Saved data entries:
starch degradation II in an organism or community that the file does not name
Subsystem of 2_Group2_ENRICHMENT (AuReMe/MeneVal), a genome-scale metabolic model of an organism or community that the file does not name. It holds 4 reactions and 2 genes.
The model file names no subsystems; reactions are grouped by the subsystem or pathway that their identifiers have in BiGG, VMH, KEGG or MetaCyc.

1. Hypothetical protein
   H2O + an exposed unphosphorylated, unbranched malto-oligosaccharide tail on amylopectin => amylopectin + maltose  (cytosol)
   Genes: c1655

2. Hypothetical protein
   H2O + an exposed unphosphorylated, unbranched malto-oligosaccharide tail on amylopectin => an exposed unphosphorylated, (α-1,6)-branched malto-oligosaccharide tail on amylopectin + maltose  (cytosol)
   Genes: c1655

3. Hypothetical protein
   H2O + a linear malto-oligosaccharide => maltose + a linear malto-oligosaccharide  (cytosol)
   Genes: c1655

4. 4-alpha-glucanotransferase
   maltotriose + a glucan <=> D-glucopyranose + a glucan  (cytosol)
   Genes: c4193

Task instructions
Could you give the data again, word for word?

Answer box
starch degradation II in an organism or community that the file does not name
Subsystem of 2_Group2_ENRICHMENT (AuReMe/MeneVal), a genome-scale metabolic model of an organism or community that the file does not name. It holds 4 reactions and 2 genes.
The model file names no subsystems; reactions are grouped by the subsystem or pathway that their identifiers have in BiGG, VMH, KEGG or MetaCyc.

1. Hypothetical protein
   H2O + an exposed unphosphorylated, unbranched malto-oligosaccharide tail on amylopectin => amylopectin + maltose  (cytosol)
   Genes: c1655

2. Hypothetical protein
   H2O + an exposed unphosphorylated, unbranched malto-oligosaccharide tail on amylopectin => an exposed unphosphorylated, (α-1,6)-branched malto-oligosaccharide tail on amylopectin + maltose  (cytosol)
   Genes: c1655

3. Hypothetical protein
   H2O + a linear malto-oligosaccharide => maltose + a linear malto-oligosaccharide  (cytosol)
   Genes: c1655

4. 4-alpha-glucanotransferase
   maltotriose + a glucan <=> D-glucopyranose + a glucan  (cytosol)
   Genes: c4193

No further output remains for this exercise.